P. Sivakumar,^a,^b S. Sudhahar,^c S. Israel ^d ^* and G. Chakkaravarthi ^b ^*

^aResearch and Development Centre, Bharathiar University, Coimbatore 641 046, India, ^bDepartment of Physics, CPCL Polytechnic College, Chennai 600 068, India, ^cDepartment of Physics, Alagappa University, Karaikkudi 630 003, India, and ^dPost Graduate and Research Department of Physics, The American college, Madurai 625 002, India
^*Correspondence e-mail: israel.samuel@gmail.com, chakkaravarthi_2005@yahoo.com

Edited by L. Van Meervelt, Katholieke Universiteit Leuven, Belgium (Received 26 July 2016; accepted 29 July 2016; online 5 August 2016)

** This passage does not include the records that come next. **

filtered-Reactions.tbl (DriesClose/Validation-PaRMMoSaHN): pyruvate fermentation to butanol I
Organism: an organism or community that the file does not name
34 reactions and 13 genes.

1. Ethanol:NADP+ oxidoreductase, EC 1.1.1.2
   NADP + Ethanol <-> H+ + NADPH + Acetaldehyde  (cytosol)
   Genes: BCPNCO_16855 or BCPNCO_16860 or BCPNCO_17335

2. Glycerol:NADP+ oxidoreductase, EC 1.1.1.2
   NADP + Glycerol <-> H+ + NADPH + D-Glyceraldehyde  (cytosol)
   Genes: BCPNCO_16855 or BCPNCO_16860 or BCPNCO_17335

3. butanal:NAD+ oxidoreductase (CoA-acylating), EC 1.2.1.57
   NAD + CoA + Butanal <-> H+ + NADH + Butyryl-CoA  (cytosol)
   Genes: BCPNCO_19285 or BCPNCO_19935

4. butanal:NADP+ oxidoreductase (CoA-acylating), EC 1.2.1.57
   NADP + CoA + Butanal <-> H+ + NADPH + Butyryl-CoA  (cytosol)
   Genes: BCPNCO_19285 or BCPNCO_19935

5. butanoyl-CoA:acetyl-CoA C-butanoyltransferase, EC 2.3.1.9, 2.3.1.16
   Acetyl-CoA + Butyryl-CoA <-> CoA + 3-Oxohexanoyl-CoA  (cytosol)
   Genes: BCPNCO_14705 or BCPNCO_19510

6. (S)-Hydroxyhexanoyl-CoA:NAD+ oxidoreductase, EC 1.1.1.35
   NAD + (S)-Hydroxyhexanoyl-CoA <-> H+ + NADH + 3-Oxohexanoyl-CoA  (cytosol)
   Genes: BCPNCO_13885

7. (S)-3-Hydroxybutanoyl-CoA:NAD+ oxidoreductase, EC 1.1.1.35
   NAD + (S)-3-Hydroxybutyryl-CoA <-> H+ + NADH + Acetoacetyl-CoA  (cytosol)
   Genes: BCPNCO_13885

8. Acetyl-CoA:acetyl-CoA C-acetyltransferase, EC 2.3.1.16, 2.3.1.9
   2 Acetyl-CoA <-> CoA + Acetoacetyl-CoA  (cytosol)
   Genes: BCPNCO_14705 or BCPNCO_19510

9. indole-3-ethanol:NADP+ oxidoreductase, EC 1.1.1.2
   NADP + Tryptophol <-> H+ + NADPH + Indoleacetaldehyde  (cytosol)
   Genes: BCPNCO_16855 or BCPNCO_16860 or BCPNCO_17335

10. (S)-3-Hydroxybutanoyl-CoA hydro-lyase, EC 4.2.1.150
   (S)-3-Hydroxybutyryl-CoA <-> H2O + Crotonyl-CoA  (cytosol)
   Genes: BCPNCO_13905

11. (3R)-3-Hydroxybutanoyl-CoA hydro-lyase, EC 4.2.1.150
   (R)-3-Hydroxybutanoyl-CoA <-> H2O + Crotonyl-CoA  (cytosol)
   Genes: BCPNCO_13905

12. rxn03874, EC 4.2.1.150
   H2O + H+ + Crotonyl-CoA <-> 3-Hydroxybutanoyl-CoA  (cytosol)
   Genes: BCPNCO_13905

13. Butyryl-CoA dehydrogenase (Etf complex), EC 1.3.1.109
   2 NADH + Crotonyl-CoA + 2 Oxidizedferredoxin -> 2 NAD + Butyryl-CoA + 2 Reducedferredoxin  (cytosol)
   Genes: BCPNCO_12975 or BCPNCO_13890

14. pyruvate ferredoxin oxidoreductase, EC 1.2.7.1, 1.2.7.2
   H+ + CO2 + Acetyl-CoA + 2 Reducedferredoxin <-> Pyruvate + CoA + 2 Oxidizedferredoxin  (cytosol)
   Genes: BCPNCO_11425 or BCPNCO_12770

15. PDH2, EC 1.2.7.1, 1.2.7.2
   2 H+ + Pyruvate + CoA + FMN -> CO2 + Acetyl-CoA + FMNH2  (cytosol)
   Genes: BCPNCO_11425 or BCPNCO_12770

16. 2-oxobutanoate:ferredoxin 2-oxidoreductase (CoA-propionylating), EC 1.2.7.1, 1.2.7.2
   CoA + 2-Oxobutyrate + 2 Oxidizedferredoxin -> H+ + CO2 + Propionyl-CoA + 2 Reducedferredoxin  (cytosol)
   Genes: BCPNCO_11425 or BCPNCO_12770

17. (S)-3-Hydroxyhexadecanoyl-CoA:NAD+ oxidoreductase, EC 1.1.1.35
   NAD + (S)-3-Hydroxyhexadecanoyl-CoA <-> H+ + NADH + 3-Oxopalmitoyl-CoA  (cytosol)
   Genes: BCPNCO_13885

18. (S)-3-Hydroxydodecanoyl-CoA:NAD+ oxidoreductase, EC 1.1.1.35
   NAD + (S)-3-Hydroxydodecanoyl-CoA <-> H+ + NADH + 3-Oxododecanoyl-CoA  (cytosol)
   Genes: BCPNCO_13885

19. (S)-Hydroxydecanoyl-CoA:NAD+ oxidoreductase, EC 1.1.1.35
   NAD + (S)-Hydroxydecanoyl-CoA <-> H+ + NADH + 3-Oxodecanoyl-CoA  (cytosol)
   Genes: BCPNCO_13885

20. (S)-Hydroxyoctanoyl-CoA:NAD+ oxidoreductase, EC 1.1.1.35
   NAD + (S)-Hydroxyoctanoyl-CoA <-> H+ + NADH + 3-Oxooctanoyl-CoA  (cytosol)
   Genes: BCPNCO_13885

21. 3alpha,7alpha,24-trihydroxy-5beta-cholestanoyl-CoA:NAD+ oxidoreductase, EC 1.1.1.35
   NAD + 3alpha,7alpha,24-Trihydroxy-5beta-cholestanoyl-CoA <-> H+ + NADH + 3alpha,7alpha-Dihydroxy-5beta-24-oxocholestanoyl-CoA  (cytosol)
   Genes: BCPNCO_13885

22. 3alpha,7alpha,12alpha,24-tetrahydroxy-5beta-cholestanoyl-CoA:NAD+ oxidoreductase, EC 1.1.1.35
   NAD + 3alpha,7alpha,12alpha,24-Tetrahydroxy-5beta-cholestanoyl-CoA <-> H+ + NADH + 3alpha,7alpha,12alpha-Trihydroxy-5beta-24-oxocholestanoyl-CoA  (cytosol)
   Genes: BCPNCO_13885

23. 3alpha,7alpha,12alpha,24-tetrahydroxy-5beta-cholestanoyl-CoA:NAD+ oxidoreductase, EC 1.1.1.35
   NAD + (24R,25R)-3alpha,7alpha,12alpha,24-Tetrahydroxy-5beta-cholestan-26- oyl-CoA <-> H+ + NADH + 3alpha,7alpha,12alpha-Trihydroxy-5beta-24-oxocholestanoyl-CoA  (cytosol)
   Genes: BCPNCO_13885

24. 6-Hydroxyhexanoate:NADP+ oxidoreductase, EC 1.1.1.2
   NADP + 6-Hydroxyhexanoate <-> H+ + NADPH + 6-Oxohexanoate  (cytosol)
   Genes: BCPNCO_16855 or BCPNCO_16860 or BCPNCO_17335

25. (3S)-3-Hydroxyacyl-CoA:NAD+ oxidoreductase, EC 1.1.1.35
   NAD + (Hydroxymethylphenyl)succinyl-CoA <-> H+ + NADH + Benzoylsuccinyl-CoA  (cytosol)
   Genes: BCPNCO_13885

26. (S)-3-hydroxyacyl-CoA:NAD+ oxidoreductase, EC 1.1.1.35
   H+ + NADH + 3-Oxoadipyl-CoA -> NAD + (3S)-3-Hydroxyadipyl-CoA  (cytosol)
   Genes: BCPNCO_13885

27. (3S)-3-Hydroxyacyl-CoA:NAD+ oxidoreductase, EC 1.1.1.35
   NAD + (S)-3-Hydroxyacyl-CoA <-> H+ + NADH + 3-Oxoacyl-CoA  (cytosol)
   Genes: BCPNCO_13885

28. (S)-3-Hydroxytetradecanoyl-CoA:NAD+ oxidoreductase, EC 1.1.1.35
   H+ + NADH + 3-Oxotetradecanoyl-CoA -> NAD + (S)-3-Hydroxytetradecanoyl-CoA  (cytosol)
   Genes: BCPNCO_13885

29. rxn07680, EC 1.1.1.35
   NAD + 3-Hydroxy-OPC8-CoA <-> H+ + NADH + 3-Oxo-OPC8-CoA  (cytosol)
   Genes: BCPNCO_13885

30. rxn07684, EC 1.1.1.35
   NAD + 3-Hydroxy-OPC6-CoA <-> H+ + NADH + 3-Oxo-OPC6-CoA  (cytosol)
   Genes: BCPNCO_13885

31. rxn07688, EC 1.1.1.35
   NAD + 3-Hydroxy-OPC4-CoA <-> H+ + NADH + 3-Oxo-OPC4-CoA  (cytosol)
   Genes: BCPNCO_13885

32. 3-hydroxy-5-methylhex-4-enoyl-CoA:NAD+ oxidoreductase, EC 1.1.1.35
   NAD + 3-Hydroxy-5-methylhex-4-enoyl-CoA <-> H+ + NADH + 5-Methyl-3-oxo-4-hexenoyl-CoA  (cytosol)
   Genes: BCPNCO_13885

33. 3-hydroxyacyl-CoA dehydrogenase (3-oxooctadecanoyl-CoA), EC 1.1.1.35
   NAD + (S)-3-Hydroxyoctadecanoyl-CoA -> H+ + NADH + 3-Oxostearoyl-CoA  (cytosol)
   Genes: BCPNCO_13885

34. 3-Hydroxy-2-methylpropanoate:NAD+ oxidoreductase, EC 1.1.1.35
   NAD + (2R)-3-hydroxy-2-methylpropanoate <-> H+ + NADH + (2S)-2-methyl-3-oxopropanoate  (cytosol)
   Genes: BCPNCO_13885

Genes: BCPNCO_14705, BCPNCO_19510, BCPNCO_16855, BCPNCO_16860, BCPNCO_17335, BCPNCO_19285, BCPNCO_19935, BCPNCO_13885, BCPNCO_13905, BCPNCO_11425, BCPNCO_12770, BCPNCO_12975, BCPNCO_13890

In the title molecular salt, 2C₆H₉N₂⁺·C₈H₃NO₆²⁻, the cations are protonated at their pyridine N atoms. The cations and anion are linked by N—H⋯O and C—H⋯O hydrogen bonds and a π–π interaction [centroid-to-centroid distance = 3.7299 (13) Å]. In the crystal, N—H⋯O hydrogen bonds link the anions and cations into an infinite two-dimensional network parallel to (10-1). N—H⋯O hydrogen bonds generate R₁²(4), R₂¹(6), R₂⁴(18) and R₂²(11) ring motifs. The structure also features weak C—H⋯O and C—H⋯π interactions, which lead to the formation of a three-dimensional network.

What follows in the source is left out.